Health authorities eventually ordered the whole flock to be put off. His uncle, Vincenzo, died within a few weeks from lung cancer that metastasized.
Earlier this month he was invited to a meeting at the prefecture of Naples with various health bodies, legislators, law enforcers and environmental activists in order to address the judgment of the court. He said tangible proposals were missing.
“Talk, talk, talk. Eh, this territory has already heard a lot of conversations,” he said.
Attempts to reach the Campania regional authorities were not successful.

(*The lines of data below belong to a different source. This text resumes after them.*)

# Degradation of flavonoids - Hymenobacter sp. BT18
KEGG pathway hrs00946
Organism: Hymenobacter sp. BT18 (Prokaryotes > Bacteria > Bacteroidota > Hymenobacter)
Class: Metabolism > Biosynthesis of other secondary metabolites

Flavonoids are polyphenolic compounds with the C6-C3-C6 skeleton structure. Natural flavonoids, including their O-glycoside and C-glycoside forms, are synthesized as plant secondary metabolites and thus ubiquitously found in foods of plant origin. Because of the potential health benefits of dietary flavonoids, there has been much interest in characterizing the involvement of gut microbiome and identifying key metabolites and their interactions. For example, equol metabolized from soy products is known to have estrogenic activity.

Reactions
  Daidzin => Daidzein. Daidzin + H2O <=> Daidzein + beta-D-Glucose (R13051, EC 3.2.1.21). Catalysed by beta-glucosidase: HER32_02190, HER32_02550, HER32_04965; beta-glucosidase: HER32_01780.
  Genistin => Genistein. Genistin + H2O <=> Genistein + beta-D-Glucose (R13052, EC 3.2.1.21). Catalysed by beta-glucosidase: HER32_02190, HER32_02550, HER32_04965; beta-glucosidase: HER32_01780.
  Isoquercitrin => Quercetin. Isoquercitrin + H2O <=> Quercetin + beta-D-Glucose (R13065, EC 3.2.1.21). Catalysed by beta-glucosidase: HER32_02190, HER32_02550, HER32_04965; beta-glucosidase: HER32_01780.
  Naringenin 7-O-beta-D-glucoside => Naringenin. Naringenin 7-O-beta-D-glucoside + H2O <=> Naringenin + beta-D-Glucose (R13081, EC 3.2.1.21). Catalysed by beta-glucosidase: HER32_02190, HER32_02550, HER32_04965; beta-glucosidase: HER32_01780.
ethanesulfonate diffusion extracellular to periplasm | ethanesulfonate [extracellular space] ⇌ ethanesulfonate [periplasm] | several | - | - | -
ethanesulfonate transport via ABC system, periplasmatic | ATP [cytosol] + ethanesulfonate [periplasm] + H2O [cytosol] → ADP [cytosol] + ethanesulfonate [cytosol] + H+ [cytosol] + phosphate [cytosol] | several | - | - | -
ethanol diffusion extracellular to periplasm | Ethanol [extracellular space] ⇌ Ethanol [periplasm] | several | - | - | -
ethanol reversible transport via proton symport, periplasmatic | Ethanol [periplasm] + H+ [periplasm] ⇌ Ethanol [cytosol] + H+ [cytosol] | several | - | - | -
Ezetimibe Glucuronide diffusion extracellular to periplasm | Ezetimibe Glucuronide [extracellular space] ⇌ Ezetimibe Glucuronide [periplasm] | several | - | - | -
Glucuronate transport in via proton symport Ezetimibe Glucuronide, periplasmatic | Ezetimibe Glucuronide [periplasm] + H+ [periplasm] → Ezetimibe Glucuronide [cytosol] + H+ [cytosol] | several | - | - | -
beta-glucuronidase reaction product export Ezetimibe, periplasmatic | Ezetimibe [cytosol] → Ezetimibe [periplasm] | several | - | - | -
Ezetimibe diffusion extracellular to periplasm | Ezetimibe [extracellular space] ⇌ Ezetimibe [periplasm] | several | - | - | -
formaldehyde diffusion extracellular to periplasm | formaldehyde [extracellular space] ⇌ formaldehyde [periplasm] | several | - | - | -
Free Diffusion, periplasmatic | formaldehyde [periplasm] ⇌ formaldehyde [cytosol] | several | - | - | -
5-Fluorocytosine diffusion extracellular to periplasm | 5-Fluorocytosine [extracellular space] ⇌ 5-Fluorocytosine [periplasm] | several | - | - | -
5-fluorocytosine transport via Faciliated Diffusion, periplasmatic | 5-Fluorocytosine [periplasm] ⇌ 5-Fluorocytosine [cytosol] | several | - | - | -
Fe2+ diffusion extracellular to periplasm | Fe2+ [extracellular space] ⇌ Fe2+ [periplasm] | several | - | - | -
iron (II) transport via ABC system, periplasmatic | ATP [cytosol] + Fe2+ [periplasm] + H2O [cytosol] → ADP [cytosol] + Fe2+ [cytosol] + H+ [cytosol] + phosphate [cytosol] | several | - | - | -
Fe3+ diffusion extracellular to periplasm | Fe3+ [extracellular space] ⇌ Fe3+ [periplasm] | several | - | - | -
iron (III) transport via ABC system, periplasmatic | ATP [cytosol] + Fe3+ [periplasm] + H2O [cytosol] → ADP [cytosol] + Fe3+ [cytosol] + H+ [cytosol] + phosphate [cytosol] | several | 3.6.3.30 | - | -
iron III transport, periplasmatic | Fe3+ [periplasm] → Fe3+ [cytosol] | several | - | - | -
Ferrichrome diffusion extracellular to periplasm | Ferrichrome [extracellular space] ⇌ Ferrichrome [periplasm] | several | - | - | -
Ferrichrome transport via ABC module, periplasmatic | ATP [cytosol] + Ferrichrome [periplasm] + H2O [cytosol] → ADP [cytosol] + Ferrichrome [cytosol] + H+ [cytosol] + phosphate [cytosol] | several | 3.6.3.34 | - | -
Folate secretion, periplasmatic | Folate [cytosol] → Folate [periplasm] | several | - | - | -
Folate diffusion extracellular to periplasm | Folate [extracellular space] ⇌ Folate [periplasm] | several | - | - | -
Formate diffusion extracellular to periplasm | Formate [extracellular space] ⇌ Formate [periplasm] | several | - | - | -
formate transport in via proton symport, periplasmatic | Formate [periplasm] + H+ [periplasm] ⇌ Formate [cytosol] + H+ [cytosol] | several | - | - | -
D-Fructuronate diffusion extracellular to periplasm | D-Fructuronate [extracellular space] ⇌ D-Fructuronate [periplasm] | several | - | - | -
D-fructuronate transport via proton symport, reversible, periplasmatic | D-Fructuronate [periplasm] + H+ [periplasm] ⇌ D-Fructuronate [cytosol] + H+ [cytosol] | several | - | - | -
D-Fructose diffusion extracellular to periplasm | D-Fructose [extracellular space] ⇌ D-Fructose [periplasm] | several | - | - | -
D-fructose transport via PEP:Pyr PTS, periplasmatic | D-Fructose [periplasm] + Phosphoenolpyruvate [cytosol] → D-Fructose 1-phosphate [cytosol] + Pyruvate [cytosol] | several | - | - | -
L-Fucose 1-phosphate diffusion extracellular to periplasm | L-Fucose 1-phosphate [extracellular space] ⇌ L-Fucose 1-phosphate [periplasm] | several | - | - | -
Fucose 1-phosphate transport via phosphate antiport, periplasmatic | L-Fucose 1-phosphate [periplasm] + 2 phosphate [cytosol] ⇌ L-Fucose 1-phosphate [cytosol] + 2 phosphate [periplasm] | several | - | - | -
Fumarate diffusion extracellular to periplasm | Fumarate [extracellular space] ⇌ Fumarate [periplasm] | several | - | - | -
Fumarate transport via proton symport (2 H), periplasmatic | Fumarate [periplasm] + 2 H+ [periplasm] → Fumarate [cytosol] + 2 H+ [cytosol] | several | - | - | -
Fumarate transport via diffusion, periplasmatic | Fumarate [cytosol] ⇌ Fumarate [periplasm] | several | - | - | -
fumarate irreversible transport via symport, periplasmatic | Fumarate [periplasm] + H+ [periplasm] → Fumarate [cytosol] + H+ [cytosol] | several | - | - | -
fluvstatin-glucuronide diffusion extracellular to periplasm | fluvstatin-glucuronide [extracellular space] ⇌ fluvstatin-glucuronide [periplasm] | several | - | - | -
Glucuronate transport in via proton symport fluvstatin-glucuronide, periplasmatic | fluvstatin-glucuronide [periplasm] + H+ [periplasm] → fluvstatin-glucuronide [cytosol] + H+ [cytosol] | several | - | - | -
des-isopropyl-dihydro-fluvastatin-tetranor-glucuronide diffusion extracellular to periplasm | des-isopropyl-dihydro-fluvastatin-tetranor-glucuronide [extracellular space] ⇌ des-isopropyl-dihydro-fluvastatin-tetranor-glucuronide [periplasm] | several | - | - | -
Glucuronate transport in via proton symport des-isopropyl-dihydro-fluvastatin-tetranor-glucuronide, periplasmatic | des-isopropyl-dihydro-fluvastatin-tetranor-glucuronide [periplasm] + H+ [periplasm] → des-isopropyl-dihydro-fluvastatin-tetranor-glucuronide [cytosol] + H+ [cytosol] | several | - | - | -
beta-glucuronidase reaction product export des-isopropyl-dihydro-fluvastatin-tetranor, periplasmatic | des-isopropyl-dihydro-fluvastatin-tetranor [cytosol] → des-isopropyl-dihydro-fluvastatin-tetranor [periplasm] | several | - | - | -
des-isopropyl-dihydro-fluvastatin-tetranor diffusion extracellular to periplasm | des-isopropyl-dihydro-fluvastatin-tetranor [extracellular space] ⇌ des-isopropyl-dihydro-fluvastatin-tetranor [periplasm] | several | - | - | -
beta-glucuronidase reaction product export fluvastatin, periplasmatic | fluvastatin [cytosol] → fluvastatin [periplasm] | several | - | - | -
fluvastatin diffusion extracellular to periplasm | fluvastatin [extracellular space] ⇌ fluvastatin [periplasm] | several | - | - | -
D-Glucose 6-phosphate diffusion extracellular to periplasm | D-Glucose 6-phosphate [extracellular space] ⇌ D-Glucose 6-phosphate [periplasm] | several | - | - | -
Glucose-6-phosphate transport via phosphate antiport, periplasmatic | D-Glucose 6-phosphate [periplasm] + 2 phosphate [cytosol] → D-Glucose 6-phosphate [cytosol] + 2 phosphate [periplasm] | several | - | - | -
D-Galactonate diffusion extracellular to periplasm | D-Galactonate [extracellular space] ⇌ D-Galactonate [periplasm] | several | - | - | -
D-galactonate transport via proton symport, reversible, periplasmatic | D-Galactonate [periplasm] + H+ [periplasm] ⇌ D-Galactonate [cytosol] + H+ [cytosol] | several | - | - | -
D-Galactarate diffusion extracellular to periplasm | D-Galactarate [extracellular space] ⇌ D-Galactarate [periplasm] | several | - | - | -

Mr. Cannavacciuolo, who is 36, could leave his native region, but decided to stay and fight. “Our roots are here,” he said. “Why leave the country that belongs to us? The people who polluted him were those who should leave.”
Others can’t wait to leave. Maria D’Alise, 18, known to everyone as Miriam, was only 5 years old when she was diagnosed with a brain tumor that was diagnosed with affects about 650 children annually in the European Union. “In Acerra, a city of 60,000, there were three cases,” said Mrs. Moccia, her mother.
Now without cancer, but still deals with the consequences of her treatment, Mrs. D’Alise is in the last year of high school and hopes to become an artist for tattoo after she graduated. Not in Acerra.
“I had what I had here,” she said, “and should I have children when I grow up, I don’t want them to have my same experience, so I’m leaving.”